↓

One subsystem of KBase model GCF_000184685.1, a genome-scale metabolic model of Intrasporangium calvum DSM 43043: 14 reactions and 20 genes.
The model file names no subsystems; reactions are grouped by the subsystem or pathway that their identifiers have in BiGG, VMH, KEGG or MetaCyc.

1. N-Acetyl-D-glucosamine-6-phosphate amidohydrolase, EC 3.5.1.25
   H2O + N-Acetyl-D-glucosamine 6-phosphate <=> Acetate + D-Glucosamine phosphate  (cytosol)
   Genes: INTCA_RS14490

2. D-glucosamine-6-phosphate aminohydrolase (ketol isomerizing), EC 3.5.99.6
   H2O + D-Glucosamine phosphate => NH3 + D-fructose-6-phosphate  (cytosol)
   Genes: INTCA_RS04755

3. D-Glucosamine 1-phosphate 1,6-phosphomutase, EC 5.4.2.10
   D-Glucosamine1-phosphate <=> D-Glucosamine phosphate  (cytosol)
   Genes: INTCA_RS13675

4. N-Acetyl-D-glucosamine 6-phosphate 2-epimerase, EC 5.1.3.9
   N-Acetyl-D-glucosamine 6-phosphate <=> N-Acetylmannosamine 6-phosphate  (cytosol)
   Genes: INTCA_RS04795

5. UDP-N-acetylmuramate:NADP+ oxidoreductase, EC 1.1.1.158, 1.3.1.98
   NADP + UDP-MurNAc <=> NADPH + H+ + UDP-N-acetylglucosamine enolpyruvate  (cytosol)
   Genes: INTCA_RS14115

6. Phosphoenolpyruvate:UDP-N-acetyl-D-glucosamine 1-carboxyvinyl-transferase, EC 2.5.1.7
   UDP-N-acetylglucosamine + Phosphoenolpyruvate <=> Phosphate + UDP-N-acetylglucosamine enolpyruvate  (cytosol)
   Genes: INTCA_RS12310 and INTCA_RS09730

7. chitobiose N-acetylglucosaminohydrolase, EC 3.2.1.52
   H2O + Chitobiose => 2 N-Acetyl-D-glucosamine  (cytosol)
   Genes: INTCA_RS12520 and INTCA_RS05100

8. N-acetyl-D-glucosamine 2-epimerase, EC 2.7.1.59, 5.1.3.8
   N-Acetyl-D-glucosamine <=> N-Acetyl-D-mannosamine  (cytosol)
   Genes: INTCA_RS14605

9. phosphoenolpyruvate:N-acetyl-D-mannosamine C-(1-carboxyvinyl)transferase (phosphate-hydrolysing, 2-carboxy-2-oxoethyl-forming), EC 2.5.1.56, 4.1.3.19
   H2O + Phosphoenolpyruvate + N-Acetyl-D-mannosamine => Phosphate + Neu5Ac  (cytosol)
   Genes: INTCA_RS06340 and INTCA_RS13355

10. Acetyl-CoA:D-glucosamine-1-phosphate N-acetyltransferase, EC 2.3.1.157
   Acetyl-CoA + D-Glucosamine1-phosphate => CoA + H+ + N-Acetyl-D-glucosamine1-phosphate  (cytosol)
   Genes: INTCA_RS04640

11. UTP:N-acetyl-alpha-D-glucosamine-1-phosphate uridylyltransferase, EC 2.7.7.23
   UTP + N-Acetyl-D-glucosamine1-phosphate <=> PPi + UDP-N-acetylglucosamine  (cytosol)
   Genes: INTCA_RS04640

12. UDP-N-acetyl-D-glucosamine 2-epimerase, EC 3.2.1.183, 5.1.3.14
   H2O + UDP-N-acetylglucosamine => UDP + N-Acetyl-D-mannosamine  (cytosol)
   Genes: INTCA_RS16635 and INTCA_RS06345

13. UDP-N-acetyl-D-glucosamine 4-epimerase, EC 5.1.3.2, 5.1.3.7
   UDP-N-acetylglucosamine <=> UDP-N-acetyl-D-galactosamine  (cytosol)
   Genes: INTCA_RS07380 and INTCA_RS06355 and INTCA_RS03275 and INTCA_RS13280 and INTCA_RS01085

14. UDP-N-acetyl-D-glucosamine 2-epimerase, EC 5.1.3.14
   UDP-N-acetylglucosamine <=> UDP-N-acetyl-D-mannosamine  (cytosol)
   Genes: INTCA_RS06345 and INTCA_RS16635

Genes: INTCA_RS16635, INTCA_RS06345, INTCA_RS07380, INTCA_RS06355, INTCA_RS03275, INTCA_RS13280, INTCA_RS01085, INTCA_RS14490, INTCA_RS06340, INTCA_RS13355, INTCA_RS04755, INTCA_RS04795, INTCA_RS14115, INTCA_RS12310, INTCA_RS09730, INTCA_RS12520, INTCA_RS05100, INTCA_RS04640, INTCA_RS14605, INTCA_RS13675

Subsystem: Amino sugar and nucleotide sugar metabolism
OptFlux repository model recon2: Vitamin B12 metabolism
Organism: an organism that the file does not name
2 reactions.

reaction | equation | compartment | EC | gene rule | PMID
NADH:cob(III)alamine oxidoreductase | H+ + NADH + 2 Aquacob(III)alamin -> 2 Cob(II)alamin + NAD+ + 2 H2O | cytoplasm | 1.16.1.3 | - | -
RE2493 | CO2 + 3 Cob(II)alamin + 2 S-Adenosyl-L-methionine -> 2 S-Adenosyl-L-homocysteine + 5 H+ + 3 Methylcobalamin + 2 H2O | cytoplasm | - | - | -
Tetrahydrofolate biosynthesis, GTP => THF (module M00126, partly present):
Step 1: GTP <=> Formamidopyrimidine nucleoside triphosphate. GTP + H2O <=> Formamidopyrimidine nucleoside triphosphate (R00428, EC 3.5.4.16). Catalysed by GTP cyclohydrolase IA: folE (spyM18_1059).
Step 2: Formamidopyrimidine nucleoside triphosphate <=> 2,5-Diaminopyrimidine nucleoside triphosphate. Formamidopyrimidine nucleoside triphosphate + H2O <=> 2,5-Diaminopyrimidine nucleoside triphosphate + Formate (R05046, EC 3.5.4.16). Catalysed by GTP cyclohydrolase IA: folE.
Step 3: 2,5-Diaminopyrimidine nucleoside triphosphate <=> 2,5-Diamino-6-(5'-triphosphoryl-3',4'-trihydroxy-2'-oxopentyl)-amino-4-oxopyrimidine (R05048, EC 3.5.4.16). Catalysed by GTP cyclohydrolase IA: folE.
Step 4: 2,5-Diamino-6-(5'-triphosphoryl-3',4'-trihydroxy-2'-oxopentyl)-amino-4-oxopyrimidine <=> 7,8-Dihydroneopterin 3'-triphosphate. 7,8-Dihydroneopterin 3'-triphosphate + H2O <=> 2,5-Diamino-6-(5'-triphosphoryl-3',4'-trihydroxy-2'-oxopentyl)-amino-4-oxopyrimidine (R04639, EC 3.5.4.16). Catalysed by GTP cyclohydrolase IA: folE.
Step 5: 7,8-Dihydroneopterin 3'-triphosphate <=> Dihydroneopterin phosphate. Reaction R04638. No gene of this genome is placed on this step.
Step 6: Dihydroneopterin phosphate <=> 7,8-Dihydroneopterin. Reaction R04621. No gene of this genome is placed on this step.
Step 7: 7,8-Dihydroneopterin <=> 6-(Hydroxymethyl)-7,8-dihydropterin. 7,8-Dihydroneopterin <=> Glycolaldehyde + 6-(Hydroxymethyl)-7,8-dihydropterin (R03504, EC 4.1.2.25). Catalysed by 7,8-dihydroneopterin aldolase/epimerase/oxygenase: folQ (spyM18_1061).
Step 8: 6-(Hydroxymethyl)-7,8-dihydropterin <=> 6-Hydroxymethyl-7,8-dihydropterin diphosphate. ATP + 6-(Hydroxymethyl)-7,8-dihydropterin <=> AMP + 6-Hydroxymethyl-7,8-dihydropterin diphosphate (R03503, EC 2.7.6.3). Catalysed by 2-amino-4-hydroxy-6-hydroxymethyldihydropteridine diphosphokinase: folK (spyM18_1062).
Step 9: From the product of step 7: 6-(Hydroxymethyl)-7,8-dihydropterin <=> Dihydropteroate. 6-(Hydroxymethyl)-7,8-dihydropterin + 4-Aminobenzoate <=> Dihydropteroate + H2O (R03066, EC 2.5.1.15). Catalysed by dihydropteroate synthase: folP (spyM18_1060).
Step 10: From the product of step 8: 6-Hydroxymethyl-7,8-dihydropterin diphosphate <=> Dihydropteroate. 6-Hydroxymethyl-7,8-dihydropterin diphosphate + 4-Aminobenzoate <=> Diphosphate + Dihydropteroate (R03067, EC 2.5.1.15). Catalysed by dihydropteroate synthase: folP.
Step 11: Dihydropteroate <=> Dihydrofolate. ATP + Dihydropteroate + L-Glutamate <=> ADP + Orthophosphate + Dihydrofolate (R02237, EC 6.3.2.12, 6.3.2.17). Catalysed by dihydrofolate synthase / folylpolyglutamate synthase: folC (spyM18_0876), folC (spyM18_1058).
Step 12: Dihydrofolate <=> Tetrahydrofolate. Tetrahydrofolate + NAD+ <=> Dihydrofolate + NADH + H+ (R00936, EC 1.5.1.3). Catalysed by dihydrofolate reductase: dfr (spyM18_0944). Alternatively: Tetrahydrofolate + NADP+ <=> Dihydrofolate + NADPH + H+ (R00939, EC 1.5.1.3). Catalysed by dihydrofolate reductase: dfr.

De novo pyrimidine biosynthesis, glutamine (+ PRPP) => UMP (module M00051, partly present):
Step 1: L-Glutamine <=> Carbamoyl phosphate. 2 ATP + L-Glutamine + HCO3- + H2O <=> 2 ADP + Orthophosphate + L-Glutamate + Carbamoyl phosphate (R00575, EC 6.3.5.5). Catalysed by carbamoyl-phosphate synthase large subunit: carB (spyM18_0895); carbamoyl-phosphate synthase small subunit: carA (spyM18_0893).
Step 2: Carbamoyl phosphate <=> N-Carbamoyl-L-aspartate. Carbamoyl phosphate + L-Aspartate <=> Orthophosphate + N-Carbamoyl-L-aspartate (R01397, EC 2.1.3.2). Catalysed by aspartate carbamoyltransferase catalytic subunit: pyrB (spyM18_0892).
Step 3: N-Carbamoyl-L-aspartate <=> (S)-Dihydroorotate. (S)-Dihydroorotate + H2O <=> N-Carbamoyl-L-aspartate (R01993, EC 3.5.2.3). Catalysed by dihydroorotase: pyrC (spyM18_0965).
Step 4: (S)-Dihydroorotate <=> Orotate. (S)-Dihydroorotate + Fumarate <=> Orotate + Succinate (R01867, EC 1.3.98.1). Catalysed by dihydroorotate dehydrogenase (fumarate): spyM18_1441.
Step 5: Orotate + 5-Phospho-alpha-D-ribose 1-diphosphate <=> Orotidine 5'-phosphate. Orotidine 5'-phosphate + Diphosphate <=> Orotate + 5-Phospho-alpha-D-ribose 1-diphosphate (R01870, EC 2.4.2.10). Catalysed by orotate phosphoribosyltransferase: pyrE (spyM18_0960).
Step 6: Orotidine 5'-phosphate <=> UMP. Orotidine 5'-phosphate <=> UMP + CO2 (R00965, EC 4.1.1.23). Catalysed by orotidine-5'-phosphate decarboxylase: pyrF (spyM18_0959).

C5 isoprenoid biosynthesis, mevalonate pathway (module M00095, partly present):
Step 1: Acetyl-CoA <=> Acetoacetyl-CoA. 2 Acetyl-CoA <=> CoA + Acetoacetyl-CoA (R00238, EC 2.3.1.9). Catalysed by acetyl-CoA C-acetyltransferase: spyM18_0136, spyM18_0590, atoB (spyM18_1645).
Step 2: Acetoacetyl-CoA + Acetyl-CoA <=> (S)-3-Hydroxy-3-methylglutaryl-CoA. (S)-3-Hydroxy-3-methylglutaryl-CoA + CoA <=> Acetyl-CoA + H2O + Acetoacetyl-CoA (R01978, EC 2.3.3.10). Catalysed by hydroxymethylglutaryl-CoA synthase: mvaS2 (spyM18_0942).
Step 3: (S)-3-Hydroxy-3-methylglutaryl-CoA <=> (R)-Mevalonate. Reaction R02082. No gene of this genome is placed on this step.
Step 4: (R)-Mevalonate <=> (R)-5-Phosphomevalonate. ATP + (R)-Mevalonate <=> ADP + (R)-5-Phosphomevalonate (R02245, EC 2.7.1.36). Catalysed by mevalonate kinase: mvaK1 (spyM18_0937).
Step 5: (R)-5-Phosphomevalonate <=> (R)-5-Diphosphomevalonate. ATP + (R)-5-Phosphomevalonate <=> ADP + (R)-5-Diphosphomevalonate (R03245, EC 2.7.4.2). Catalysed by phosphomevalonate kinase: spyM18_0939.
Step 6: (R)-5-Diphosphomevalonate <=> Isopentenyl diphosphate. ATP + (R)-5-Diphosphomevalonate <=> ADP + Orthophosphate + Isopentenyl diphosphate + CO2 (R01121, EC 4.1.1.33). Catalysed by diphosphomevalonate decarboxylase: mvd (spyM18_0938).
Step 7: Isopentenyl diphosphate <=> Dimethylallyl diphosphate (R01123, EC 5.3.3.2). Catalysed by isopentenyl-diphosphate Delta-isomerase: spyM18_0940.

↑
↓

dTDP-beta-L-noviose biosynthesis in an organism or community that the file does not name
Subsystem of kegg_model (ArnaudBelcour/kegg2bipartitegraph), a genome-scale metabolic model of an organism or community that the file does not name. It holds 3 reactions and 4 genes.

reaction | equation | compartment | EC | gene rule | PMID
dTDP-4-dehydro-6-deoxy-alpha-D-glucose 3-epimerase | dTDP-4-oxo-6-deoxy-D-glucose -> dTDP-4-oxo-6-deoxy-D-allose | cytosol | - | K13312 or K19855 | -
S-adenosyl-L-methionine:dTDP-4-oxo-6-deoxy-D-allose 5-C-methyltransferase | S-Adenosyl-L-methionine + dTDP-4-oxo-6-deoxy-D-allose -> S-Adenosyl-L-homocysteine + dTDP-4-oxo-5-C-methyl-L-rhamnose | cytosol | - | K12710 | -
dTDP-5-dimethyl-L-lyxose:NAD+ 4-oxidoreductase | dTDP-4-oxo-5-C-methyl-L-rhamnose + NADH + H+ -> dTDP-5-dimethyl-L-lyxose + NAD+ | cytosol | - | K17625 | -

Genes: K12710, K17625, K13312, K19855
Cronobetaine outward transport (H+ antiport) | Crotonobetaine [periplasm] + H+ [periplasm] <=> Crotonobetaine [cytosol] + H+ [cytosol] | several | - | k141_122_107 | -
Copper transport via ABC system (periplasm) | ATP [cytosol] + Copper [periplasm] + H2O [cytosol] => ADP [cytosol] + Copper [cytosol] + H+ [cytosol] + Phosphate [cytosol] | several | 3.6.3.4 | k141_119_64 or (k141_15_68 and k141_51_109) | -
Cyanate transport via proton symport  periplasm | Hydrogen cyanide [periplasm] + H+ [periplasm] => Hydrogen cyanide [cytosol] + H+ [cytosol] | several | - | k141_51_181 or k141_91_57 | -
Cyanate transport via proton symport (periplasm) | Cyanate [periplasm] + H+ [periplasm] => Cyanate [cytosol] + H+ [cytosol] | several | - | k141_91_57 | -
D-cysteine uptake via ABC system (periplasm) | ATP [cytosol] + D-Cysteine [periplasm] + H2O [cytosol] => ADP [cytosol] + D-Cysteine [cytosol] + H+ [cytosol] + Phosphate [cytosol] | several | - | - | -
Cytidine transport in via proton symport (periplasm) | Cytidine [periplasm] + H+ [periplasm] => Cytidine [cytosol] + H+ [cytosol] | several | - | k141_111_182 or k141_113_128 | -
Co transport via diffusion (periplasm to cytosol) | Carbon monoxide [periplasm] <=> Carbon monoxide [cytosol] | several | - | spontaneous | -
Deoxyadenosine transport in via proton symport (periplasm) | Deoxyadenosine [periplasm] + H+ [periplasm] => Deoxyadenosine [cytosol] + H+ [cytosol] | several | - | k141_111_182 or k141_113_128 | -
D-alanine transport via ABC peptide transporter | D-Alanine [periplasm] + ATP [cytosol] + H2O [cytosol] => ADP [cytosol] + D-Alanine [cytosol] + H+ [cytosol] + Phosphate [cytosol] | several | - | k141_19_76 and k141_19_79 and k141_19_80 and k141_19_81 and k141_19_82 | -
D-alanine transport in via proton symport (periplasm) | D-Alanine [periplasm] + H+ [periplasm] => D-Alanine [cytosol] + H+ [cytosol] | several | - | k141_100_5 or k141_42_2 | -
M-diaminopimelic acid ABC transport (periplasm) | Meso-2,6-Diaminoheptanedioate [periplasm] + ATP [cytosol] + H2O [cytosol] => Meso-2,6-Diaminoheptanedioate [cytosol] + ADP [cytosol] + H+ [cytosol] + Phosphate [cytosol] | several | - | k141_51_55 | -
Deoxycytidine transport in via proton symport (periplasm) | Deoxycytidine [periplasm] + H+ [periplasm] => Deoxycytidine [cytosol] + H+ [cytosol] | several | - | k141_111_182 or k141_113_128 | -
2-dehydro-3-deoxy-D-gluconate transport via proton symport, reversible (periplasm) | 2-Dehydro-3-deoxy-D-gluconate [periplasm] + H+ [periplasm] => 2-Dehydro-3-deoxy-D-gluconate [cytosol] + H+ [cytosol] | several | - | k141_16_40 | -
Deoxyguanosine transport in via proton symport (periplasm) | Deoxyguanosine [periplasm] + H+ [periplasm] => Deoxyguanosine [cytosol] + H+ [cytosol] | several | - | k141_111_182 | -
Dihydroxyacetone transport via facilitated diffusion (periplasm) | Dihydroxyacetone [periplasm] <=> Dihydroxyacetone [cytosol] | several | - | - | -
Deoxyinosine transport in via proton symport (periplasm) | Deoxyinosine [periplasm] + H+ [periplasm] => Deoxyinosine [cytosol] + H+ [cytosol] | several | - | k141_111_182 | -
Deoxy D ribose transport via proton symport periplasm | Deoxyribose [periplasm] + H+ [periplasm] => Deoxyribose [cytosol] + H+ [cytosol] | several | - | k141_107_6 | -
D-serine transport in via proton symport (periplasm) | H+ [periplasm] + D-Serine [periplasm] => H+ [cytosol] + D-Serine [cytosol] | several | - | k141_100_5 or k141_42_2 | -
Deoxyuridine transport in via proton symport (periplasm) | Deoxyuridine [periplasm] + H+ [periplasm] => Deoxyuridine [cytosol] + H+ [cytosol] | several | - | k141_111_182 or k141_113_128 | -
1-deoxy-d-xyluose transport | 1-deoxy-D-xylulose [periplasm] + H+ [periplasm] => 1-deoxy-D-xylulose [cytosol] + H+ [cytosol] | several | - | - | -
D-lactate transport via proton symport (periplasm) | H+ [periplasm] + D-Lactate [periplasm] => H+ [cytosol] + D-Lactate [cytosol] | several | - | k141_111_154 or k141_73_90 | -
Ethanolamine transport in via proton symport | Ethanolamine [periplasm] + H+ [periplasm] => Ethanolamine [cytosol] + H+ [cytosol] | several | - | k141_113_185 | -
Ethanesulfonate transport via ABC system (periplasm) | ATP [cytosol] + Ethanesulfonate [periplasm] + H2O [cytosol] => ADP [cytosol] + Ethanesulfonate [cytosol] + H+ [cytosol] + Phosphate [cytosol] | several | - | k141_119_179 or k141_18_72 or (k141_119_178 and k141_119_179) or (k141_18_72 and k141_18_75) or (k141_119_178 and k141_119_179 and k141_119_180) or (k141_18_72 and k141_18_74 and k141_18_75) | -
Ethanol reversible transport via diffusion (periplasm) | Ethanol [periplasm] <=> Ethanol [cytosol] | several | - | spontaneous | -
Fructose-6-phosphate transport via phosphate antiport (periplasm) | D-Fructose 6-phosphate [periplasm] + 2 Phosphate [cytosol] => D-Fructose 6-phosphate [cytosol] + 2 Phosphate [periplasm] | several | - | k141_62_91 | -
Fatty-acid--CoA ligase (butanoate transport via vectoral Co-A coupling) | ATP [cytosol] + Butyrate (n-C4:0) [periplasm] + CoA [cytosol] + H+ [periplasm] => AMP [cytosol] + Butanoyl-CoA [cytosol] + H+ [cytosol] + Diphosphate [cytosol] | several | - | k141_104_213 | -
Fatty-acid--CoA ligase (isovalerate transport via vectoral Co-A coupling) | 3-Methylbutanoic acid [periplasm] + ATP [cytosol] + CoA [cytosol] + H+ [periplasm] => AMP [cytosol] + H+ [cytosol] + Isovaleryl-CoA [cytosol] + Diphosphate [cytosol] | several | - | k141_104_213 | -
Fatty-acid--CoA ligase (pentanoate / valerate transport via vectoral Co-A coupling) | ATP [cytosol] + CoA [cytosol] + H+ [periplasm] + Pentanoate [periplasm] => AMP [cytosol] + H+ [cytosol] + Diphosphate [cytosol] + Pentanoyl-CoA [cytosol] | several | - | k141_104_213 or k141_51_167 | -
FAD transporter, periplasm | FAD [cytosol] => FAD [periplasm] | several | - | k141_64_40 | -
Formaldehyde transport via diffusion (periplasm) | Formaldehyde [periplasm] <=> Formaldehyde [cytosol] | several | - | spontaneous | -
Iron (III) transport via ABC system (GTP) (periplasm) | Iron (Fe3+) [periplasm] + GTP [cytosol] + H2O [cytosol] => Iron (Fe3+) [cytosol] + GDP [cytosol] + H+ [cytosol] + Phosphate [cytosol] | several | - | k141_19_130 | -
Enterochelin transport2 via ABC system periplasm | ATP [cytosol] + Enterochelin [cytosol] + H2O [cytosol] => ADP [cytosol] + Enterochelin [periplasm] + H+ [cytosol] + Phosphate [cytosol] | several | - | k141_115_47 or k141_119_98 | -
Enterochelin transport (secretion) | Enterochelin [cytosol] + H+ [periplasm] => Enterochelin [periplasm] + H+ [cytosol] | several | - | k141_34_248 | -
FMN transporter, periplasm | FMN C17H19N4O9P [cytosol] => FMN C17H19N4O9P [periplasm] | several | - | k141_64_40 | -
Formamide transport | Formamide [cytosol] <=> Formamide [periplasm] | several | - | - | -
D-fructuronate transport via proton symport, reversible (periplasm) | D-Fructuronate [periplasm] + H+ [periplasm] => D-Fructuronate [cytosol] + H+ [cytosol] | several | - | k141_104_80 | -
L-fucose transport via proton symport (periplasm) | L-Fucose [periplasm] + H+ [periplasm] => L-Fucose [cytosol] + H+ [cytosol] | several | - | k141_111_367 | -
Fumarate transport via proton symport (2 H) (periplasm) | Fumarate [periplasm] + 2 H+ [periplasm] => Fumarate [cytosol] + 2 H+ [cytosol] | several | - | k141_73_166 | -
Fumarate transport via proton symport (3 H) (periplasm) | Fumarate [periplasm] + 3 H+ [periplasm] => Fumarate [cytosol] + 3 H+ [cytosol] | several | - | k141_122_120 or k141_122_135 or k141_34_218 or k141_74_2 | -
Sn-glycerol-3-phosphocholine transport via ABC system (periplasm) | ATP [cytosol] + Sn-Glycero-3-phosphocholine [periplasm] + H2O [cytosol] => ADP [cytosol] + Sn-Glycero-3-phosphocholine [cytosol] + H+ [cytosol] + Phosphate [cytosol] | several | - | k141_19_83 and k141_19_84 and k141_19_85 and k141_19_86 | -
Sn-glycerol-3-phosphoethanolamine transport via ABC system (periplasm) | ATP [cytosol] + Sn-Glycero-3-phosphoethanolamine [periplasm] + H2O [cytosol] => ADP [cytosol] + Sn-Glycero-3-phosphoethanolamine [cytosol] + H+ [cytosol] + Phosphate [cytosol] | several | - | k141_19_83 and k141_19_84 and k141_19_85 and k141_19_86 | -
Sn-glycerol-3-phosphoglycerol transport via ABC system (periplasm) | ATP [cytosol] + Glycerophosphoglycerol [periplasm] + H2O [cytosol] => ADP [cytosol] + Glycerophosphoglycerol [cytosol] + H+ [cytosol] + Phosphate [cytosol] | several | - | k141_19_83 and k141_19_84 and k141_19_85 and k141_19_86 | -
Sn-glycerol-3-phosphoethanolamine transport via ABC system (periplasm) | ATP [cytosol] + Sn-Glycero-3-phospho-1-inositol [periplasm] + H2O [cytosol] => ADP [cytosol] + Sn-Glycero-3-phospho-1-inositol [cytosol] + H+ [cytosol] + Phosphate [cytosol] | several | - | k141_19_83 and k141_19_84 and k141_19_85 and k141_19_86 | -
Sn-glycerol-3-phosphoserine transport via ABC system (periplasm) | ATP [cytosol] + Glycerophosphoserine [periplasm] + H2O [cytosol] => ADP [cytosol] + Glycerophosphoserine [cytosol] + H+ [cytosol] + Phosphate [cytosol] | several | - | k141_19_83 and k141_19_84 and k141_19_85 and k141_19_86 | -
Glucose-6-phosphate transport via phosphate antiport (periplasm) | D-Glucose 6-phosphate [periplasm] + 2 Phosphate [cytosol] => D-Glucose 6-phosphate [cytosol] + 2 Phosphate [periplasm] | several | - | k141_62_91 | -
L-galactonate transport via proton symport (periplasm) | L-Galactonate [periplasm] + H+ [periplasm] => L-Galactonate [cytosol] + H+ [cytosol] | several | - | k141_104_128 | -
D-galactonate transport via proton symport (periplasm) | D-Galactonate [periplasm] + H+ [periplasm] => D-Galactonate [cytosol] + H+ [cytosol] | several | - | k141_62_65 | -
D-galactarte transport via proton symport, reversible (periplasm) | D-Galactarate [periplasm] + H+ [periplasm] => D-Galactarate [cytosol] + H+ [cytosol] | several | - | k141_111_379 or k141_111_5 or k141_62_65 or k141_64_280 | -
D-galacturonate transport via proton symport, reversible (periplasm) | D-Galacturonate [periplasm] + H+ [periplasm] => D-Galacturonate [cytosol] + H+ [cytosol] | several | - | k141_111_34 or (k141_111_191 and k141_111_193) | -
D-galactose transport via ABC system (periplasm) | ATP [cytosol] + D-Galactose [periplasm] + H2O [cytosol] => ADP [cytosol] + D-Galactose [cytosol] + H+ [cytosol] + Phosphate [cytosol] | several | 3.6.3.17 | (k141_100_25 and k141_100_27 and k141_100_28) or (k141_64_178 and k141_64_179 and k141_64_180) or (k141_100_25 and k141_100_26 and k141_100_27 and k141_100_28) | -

↑

- Your task -
Each line of the material above that includes the word "Aminobenzoate" counts once; give the total number alone.

- Response below -
2